С расшифровки этих пометок я и начал работу, расположившись в кабинете, примыкавшем к спальне Молотова во дворце Бельвю, предназначенном для высокопоставленных гостей германского правительства. Провозившись довольно долго с этим делом, я вызвал машинистку из наркомовского секретариата, который в несколько сокращенном составе прибыл с нами в Берлин. Едва машинистка вставила в пишущую машинку лист бумаги, как дверь распахнулась и на пороге появился Молотов. Взглянув на нас, он вдруг рассвирепел:

- Вы что, н-н-ничего не соображаете? Сколько страниц в-в-вы уже продиктовали? - Он особенно сильно заикался, когда нервничал.
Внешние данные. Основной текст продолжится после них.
Column: 44318_2025_598_MOESM19_ESM.xlsx-Dataset_EV17-C3-LHF1_PD_Plasma-Gene
Genes (1392): A1BG A2M A2ML1 ABAT ABCF1 ABI1 ABI2 ABLIM1 ABRAXAS2 ACAA2 ACADSB ACADVL ACIN1 ACLY ACO2 ACOT7 ACOX1 ACSL4 ACTA1 ACTB ACTBL2 ACTC1 ACTN1 ACTN4 ACTR1A ACTR2 ACTR3 ACY3 ADA2 ADAM10 ADAMTS13 ADAMTSL4 ADD1 ADD2 ADD3 ADH1B ADIPOQ AFDN AFM AGL AGO2 AGT AHSG AIFM1 AIMP1 AK2 AK3 AK4 AKR1A1 AKR7A2 ALAD ALB ALCAM ALDH6A1 ALDH8A1 ALDOA ALDOB ALDOC ALOX12 ALOX12B AMBP AMPD2 ANG ANGPTL6 ANO6 ANOS1 ANTXR2 ANXA1 ANXA2 AP1B1 AP2A1 AP2B1 AP2M1 AP2S1 AP3B1 AP3D1 AP3M1 APCS APMAP APOA1 APOA2 APOA4 APOA5 APOB APOC1 APOC3 APOC4 APOD APOE APOF APOH APOL1 APOM APP ARF4 ARG1 ARHGAP1 ARHGAP15 ARHGAP18 ARHGAP45 ARHGAP6 ARHGDIA ARHGDIB ARHGEF2 ARL6IP5 ARPC1B ARPC2 ARPC3 ARPC4 ARPC5 ARRB1 ARRDC1 ASAH1 ASGR2 ASL ASPN ASS1 ATE1 ATF7 ATP1A1 ATP2A2 ATP2A3 ATP5F1A ATP5F1B ATP5F1C ATP5F1D ATP5MF ATP5PD ATP5PO ATP6AP2 ATP6V1A ATP6V1B2 ATP6V1D ATP6V1E1 ATP6V1G1 ATRN AZGP1 AZU1 B3GNT2 BABAM2 BAIAP2L1 BANF1 BASP1 BCAP31 BCHE BCLAF1 BDNF BIN2 BIRC6 BLMH BLVRB BPIFB1 BRCC3 BRD4 BRK1 BSG BTD BTF3 BTK BUB3 C1QA C1QB C1QBP C1QC C1QTNF1 C1R C1RL C1S C1orf116 C1orf56 C2 C3 C3orf85 C4A C4B C4BPA C4BPB C6 C6orf120 C7 C8A C8B C8G C8orf33 C9 CA3 CACNA2D1 CAD CADM1 CALB1 CALD1 CALML3 CALML5 CALR CALU CAMP CANX CAP1 CAPN1 CAPNS1 CAPZA1 CAPZA2 CAPZB CASP14 CASS4 CAVIN1 CAVIN2 CCAR1 CCAR2 CCDC88A CCL18 CCL5 CCN1 CCN2 CCN5 CCT2 CCT3 CCT4 CCT5 CCT6A CCT7 CCT8 CD14 CD36 CD44 CD5L CD84 CD9 CD93 CDC37 CDC42 CDC50A CDH1 CDH2 CDH5 CDK14 CDKL3 CDSN CEMIP CEP170 CETP CFAP20 CFD CFH CFHR1 CFHR2 CFHR4 CFHR5 CFI CFL1 CFP CHAD CHCHD3 CHDH CHGA CHL1 CHMP1A CHMP4B CHP1 CIRBP CKAP5 CLDN3 CLEC3B CLIC1 CLINT1 CLIP2 CLTC CLU CLUH CMPK1 CMTM5 CMTM6 CNBP CNDP1 CNN2 CNST CNTN1 COASY COBLL1 COG4 COL18A1 COL1A1 COL6A3 COL8A1 COLEC10 COLEC11 COMP COPA CORO1A CORO1B CORO1C COX4I1 COX5A COX5B COXFA4 CP CPA4 CPB2 CPN1 CPN2 CPSF6 CPSF7 CPT1A CRACD CRIP1 CRIP2 CRISP3 CRISPLD2 CRKL CRNN CRTAC1 CRYZ CSAD CSNK1A1 CSNK2A1 CSNK2A2 CSPG4 CSRP1 CSRP2 CST1 CST3 CST6 CSTA CSTB CTBS CTHRC1 CTIF CTNNA1 CTPS1 CTSB CTSC CTSS CTSW CTTN CXCL12 CYB5R1 CYB5R3 CYFIP1 DAB2 DAG1 DBH DBI DBN1 DBNL DBR1 DBT DCAF8 DCD DCTN1 DCTN4 DDOST DDX17 DDX6 DECR1 DEFA1 DEFB4A DHRS4 DHRS7 DHX15 DHX29 DHX36 DHX8 DIP2B DKC1 DLG1 DLST DMKN DMTN DNAJA1 DNASE2 DNM1L DNPEP DOCK5 DOK2 DOK3 DPEP2 DPYSL2 DRAP1 DRG1 DSC1 DSC3 DSG1 DSP DSTN DYNC1I2 ECE1 ECM1 ECM2 EEF1A1 EEF1B2 EEF1D EEF1G EEF2 EFEMP1 EFTUD2 EHD1 EHD3 EHD4 EHHADH EIF1AY EIF2S1 EIF2S2 EIF2S3 EIF3B EIF3CL EIF3D EIF3E EIF3G EIF3H EIF3I EIF3L EIF4A1 EIF4H EIF5A EIF5B EIF6 ELAVL1 ELMO1 ELN ELOB EMD EMILIN1 EML4 ENDOD1 ENO1 ENO2 ENO3 ENPP2 EPB41 EPB41L3 EPHA2 EPRS1 EPS15 EPS8 ERI1 ERP29 ESAM ESYT1 ETFA ETFB EXOSC6 EXT1 EZR F10 F11 F11R F12 F13A1 F13B F2 F5 F7 F9 FABP5 FAH FAM120A FARP1 FASN FBL FBLN1 FBLN5 FBLN7 FBN1 FBXL18 FBXO42 FCER1G FCGBP FCGR3A FCGR3B FCN1 FCN2 FCN3 FCSK FERMT3 FETUB FGA FGB FGF1 FGFBP2 FGFRL1 FGG FGL1 FGL2 FH FHL1 FHOD1 FKBP1A FKBP3 FLG FLG2 FLII FLNA FLNB FLOT1 FLOT2 FN1 FN3K FOXA1 FRG1 FRZB FSTL1 FUCA1 FUS FYB1 FYN G6PD GALNT5 GANAB GAPDH GARS1 GART GAS2L1 GC GCLM GDI2 GFPT1 GGCT GGH GK GLIPR2 GLO1 GLUD1 GLUL GLYATL1B GM2A GMDS GMPPB GMPS GNA13 GNAI2 GNAQ GNAZ GNB1 GNLY GNPTG GOT1 GP1BA GP1BB GP5 GP9 GPD2 GPHN GPLD1 GPNMB GPX1 GPX3 GPX5 GRK5 GRK6 GSDMA GSN GSR GSS GSTO1 GTF2F1 GTF2F2 H1-4 H1-5 H2AC4 H2AZ1 H2BC12 H4C1 H6PD HABP2 HADH HADHB HAL HAMP HBD HBG2 HBS1L HDAC1 HDAC2 HEXIM1 HGF HGFAC HLA-A HLA-B HMGB1 HMGB2 HMGCS1 HNRNPA1 HNRNPA2B1 HNRNPA3 HNRNPC HNRNPD HNRNPK HNRNPL HNRNPLL HNRNPU HP HPCAL1 HPR HPRT1 HPSE HPX HRG HRNR HSD17B10 HSD17B4 HSD17B8 HSP90AA1 HSP90AB1 HSP90B1 HSPA1A HSPA4 HSPA5 HSPA8 HSPA9 HSPB1 HSPBAP1 HSPD1 HSPE1 HSPG2 HTRA1 HTRA2 HUWE1 HYOU1 ICAM1 ICAM2 IDH1 IDH2 IDH3A IDH3G IDI1 IGF1 IGF2R IGFALS IGFBP2 IGFBP3 IGFBP4 IGFBP5 IGFBP6 IGFBP7 IGLL1 IGLL5 IL1RAP IL36G ILF2 ILF3 ILK IMMT IMPA2 INF2 INHBC INHBE IPO5 IPO7 IQGAP1 IQGAP2 IRS2 ITGA2 ITGA2B ITGA6 ITGB1 ITGB3 ITIH1 ITIH2 ITIH3 ITIH4 ITPR1 JCHAIN JUP KALRN KARS1 KIF2A KIF5B KLC1 KLK10 KLK5 KLK7 KLKB1 KNG1 KPLCE KPNB1 KPRP KRAS KRT10 KRT13 KRT14 KRT15 KRT16 KRT17 KRT18 KRT19 KRT23 KRT3 KRT4 KRT5 KRT6A KRT6B KRT6C KRT76 KRT77 KRT78 KRT80 KRTDAP LACRT LAMB1 LAMC1 LAMP1 LAMTOR1 LANCL2 LAP3 LASP1 LBP LCAT LCN1 LCP1 LDHA LDHB LDLRAP1 LECT2 LGALS1 LGALS3 LGALS3BP LGALS7 LGALSL LILRA3 LIMA1 LIMS1 LIN7A LLGL1 LMNA LOXL1 LPA LPL LRG1 LRP1 LRRC47 LRRC59 LRRFIP2 LRRTM2 LTBP1 LUM LYVE1 M6PR MACROD1 MAGED2 MAN1A1 MANF MAOB MAP4 MAPK1 MAPRE1 MAPRE2 MARCKS MARK2 MASP1 MASP2 MBL2 MCAM MCTS1 MDH1 MDH2 MED1 MEF2C MEF2D MEMO1 METAP2 MFSD1 MGAT1 MGP MICAL1 MIF MINK1 MINPP1 MLEC MMAB MMP19 MMP2 MMRN1 MNDA MOV10 MPIG6B MPO MPP1 MSI2 MSN MST1 MTA2 MTAP MTDH MTHFD1 MUCL1 MYCT1 MYH1 MYH10 MYH6 MYH9 MYL1 MYL12B MYL6 MYL9 MYLK MYO18A MYO1E MYO9B NAA10 NAA15 NAA16 NACA NAPG NAPSA NBL1 NCCRP1 NCKAP1 NDUFB10 NDUFS1 NDUFS3 NEK7 NEMF NEO1 NEU2 NF2 NFIB NFIC NFYA NHERF1 NID1 NME1 NNT NONO NOTCH3 NPLOC4 NPM1 NRGN NRP1 NSUN2 NUCB1 NUCB2 NUCLEOLIN NUDT19 NUDT21 NUMB OAF OAT OGDH ORM1 ORM2 OSBP OSGEP OSTF1 P4HB PA2G4 PABPC1 PABPN1 PACSIN2 PACSIN3 PAFAH1B1 PAFAH1B2 PAFAH1B3 PAH PAICS PAK6 PALM2AKAP2 PAM PAPLN PARK7 PARVB PATL1 PC PCBP1 PCBP2 PCK1 PCMT1 PCOLCE PCSK6 PCSK9 PCYOX1 PCYOX1L PDAP1 PDCD10 PDCD6IP PDGFA PDGFC PDGFD PDHB PDIA3 PDIA5 PDIA6 PDLIM1 PDLIM5 PDLIM7 PEBP1 PECAM1 PEPD PF4 PF4V1 PFKL PFN1 PFN2 PGAM1 PGD PGK1 PGLYRP2 PGRMC1 PHB1 PHB2 PHGDH PI16 PICALM PIGR PIP PIP4K2A PIP4K2B PIP4K2C PIP5K1C PITPNM2 PKM PKP1 PLA1A PLA2G2A PLA2G7 PLAT PLBD1 PLCB3 PLCB4 PLEC PLEK PLEKHF2 PLG PLIN3 PLP2 PLTP PLXDC2 PNKD PNP POF1B PON1 PON3 POP1 POP4 PPAT PPBP PPIB PPIF PPIL4 PPL PPP1CA PPP1CC PPP1R14A PPP2R1A PRAF2 PRDX2 PRDX3 PRDX4 PRDX5 PRDX6 PRG4 PRKACA PRKAR1A PRKAR2B PRKCB PRKCD PRKCSH PRMT1 PRMT3 PRNP PROC PROS1 PROZ PRPF19 PRPF3 PRPF40A PRPF8 PRPSAP1 PRRC2C PRSS2 PRSS3 PSAPL1 PSMA1 PSMA2 PSMA3 PSMA5 PSMA6 PSMB1 PSMB4 PSMB5 PSMB6 PSMC2 PSMC5 PSMD11 PSMD13 PSMD14 PSMD2 PSMD3 PSMD4 PSMD7 PSME3 PSME4 PSPC1 PSTPIP2 PTBP1 PTGS1 PTMS PTPN1 PTPN11 PTPRJ PVR PXDN PXK PYGB PZP QARS1 QSOX1 RAB10 RAB11B RAB14 RAB1B RAB27B RAB6B RAB7A RAB8A RAB8B RABL6 RAC1 RACK1 RALA RALB RALBP1 RAN RAP1B RAP1GAP2 RAP2A RARS1 RASA3 RASGRP2 RBBP4 RBM27 RBMX RBPJ RCC1 RCC2 RCN1 RDH11 RDX REPS1 RGS18 RHOA RHOF RIN3 RIT1 RNASE1 RNASE3 RNASE7 RNF40 RNH1 RO60 ROBO4 ROCK2 RPA1 RPL10A RPL11 RPL12 RPL14 RPL19 RPL22 RPL23A RPL24 RPL27 RPL27A RPL30 RPL31 RPL35A RPL38 RPL5 RPL6 RPL7A RPL8 RPLP0 RPLP2 RPN1 RPP25L RPS10 RPS13 RPS14 RPS15A RPS16 RPS17 RPS18 RPS19 RPS2 RPS20 RPS21 RPS25 RPS27 RPS3 RPS3A RPS4X RPS7 RPS8 RPSA RRAGB RRAGC RRBP1 RSU1 RTCB RTN4 RTRAF S100A12 S100A4 S100A7 S100A8 S100A9 SAA1 SAA2 SAA2-SAA4 SACM1L SAFB SAMD14 SAMHD1 SARS1 SBSN SCAMP2 SCARF1 SCGB1D2 SDHA SDHB SDR9C7 SEC22B SEC23A SEC23B SEC24C SEC24D SEC31A SEC62 SELENBP1 SELENOP SELL SELP SEPTIN11 SEPTIN2 SEPTIN5 SEPTIN6 SEPTIN7 SEPTIN9 SERBP1 SERPINA1 SERPINA10 SERPINA11 SERPINA12 SERPINA3 SERPINA4 SERPINA5 SERPINA6 SERPINA7 SERPINB1 SERPINB12 SERPINB3 SERPIND1 SERPINE1 SERPINE2 SERPINF1 SERPINF2 SERPING1 SET SF1 SF3A1 SF3A2 SF3A3 SF3B1 SF3B2 SF3B3 SF3B4 SF3B6 SFPQ SH3BGRL2 SH3BGRL3 SHBG SHMT2 SHOC2 SKAP2 SKP1 SLAIN2 SLC25A3 SLC25A5 SLC25A6 SLC27A2 SLC2A3 SLC38A10 SLC3A2 SLC44A1 SLC4A1 SLC9A1 SLIT2 SLK SLMAP SLPI SLURP2 SMAD1 SMAD9 SNAP23 SNAP29 SNCA SND1 SNRNP200 SNRNP70 SNRPA SNRPA1 SNRPB SNRPC SNRPD1 SNRPD2 SNRPD3 SNRPE SNRPF SNUPN SNW1 SNX9 SOD2 SOD3 SON SPAG9 SPARC SPARCL1 SPECC1 SPN SPP2 SPTAN1 SPTB SPTBN1 SRC SRGAP2 SRGN SRP14 SRP54 SRP9 SRRT SRSF1 SRSF2 SRSF3 SRSF7 SSB SSRP1 ST13 ST6GAL1 ST6GALNAC6 STAT3 STAU1 STIM1 STIP1 STK10 STK24 STOM STX11 STXBP1 STXBP2 SUB1 SUCLG2 SULT1A3 SUPT16H SYK SYNCRIP SYTL4 TAGLN2 TAOK1 TAOK3 TBCA TBXAS1 TC2N TCP1 TF TFPI TFRC TGFB1 TGFB1I1 TGFBI TGM1 TGM2 TGM3 THBS1 THOC2 TIMP1 TIMP3 TINAGL1 TJP1 TJP2 TKT TLE3 TLN1 TM9SF2 TMED10 TMED9 TMEM109 TMEM33 TMEM40 TMEM63A TMOD3 TMSB4X TNC TNFAIP8 TNIK TNXB TOLLIP TOMM34 TOP1 TOP2B TOR4A TP53RK TPI1 TPM1 TPM3 TPM4 TREML1 TRIM25 TRMT1 TRMT10A TRMT6 TRPC6 TSKU TSLIG3B TSPAN32 TSPAN33 TST TTC34 TTLL12 TTR TUBA1C TUBA4A TUBA8 TUBB TUBB1 TUBB2A TUBB4B TUBB8 TUFM TWF1 TXNL1 TYMP U2AF2 U2SURP UBA1 UBASH3B UBE2J1 UBE2L3 UBE2O UBXN1 UGDH UGP2 UMOD UNC13D UQCRB UQCRC1 UQCRC2 USP7 VAMP8 VAPA VAPB VARS1 VASN VASP VAT1 VCAM1 VCAN VCL VCP VDAC1 VDAC2 VDAC3 VEGFC VIM VPS13C VPS26B VPS33B VTN VWF WAPL WARS1 WASF2 WASL WDR1 WDR44 WDR5 WDR6 XPO6 XRN2 XTBD1 YARS1 YBX1 YBX3 YWHAE YWHAG YWHAH YWHAQ YWHAZ ZC3H15 ZC3HAV1 ZFR ZG16B ZNF207 ZYX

Еще не поняв причины его гнева, я поспешил ответить:

- Только собираюсь диктовать.

- Прекратите немедленно, - выкрикнул нарком. Потом подошел поближе, выдернул страницу, на которой не было ни одной строки, посмотрел на стопку лежавшей рядом чистой бумаги и продолжал уже более спокойно:

- Ваше счастье. Представляете, сколько ушей хотело бы услышать, о чем мы с Гитлером говорили с глазу на глаз?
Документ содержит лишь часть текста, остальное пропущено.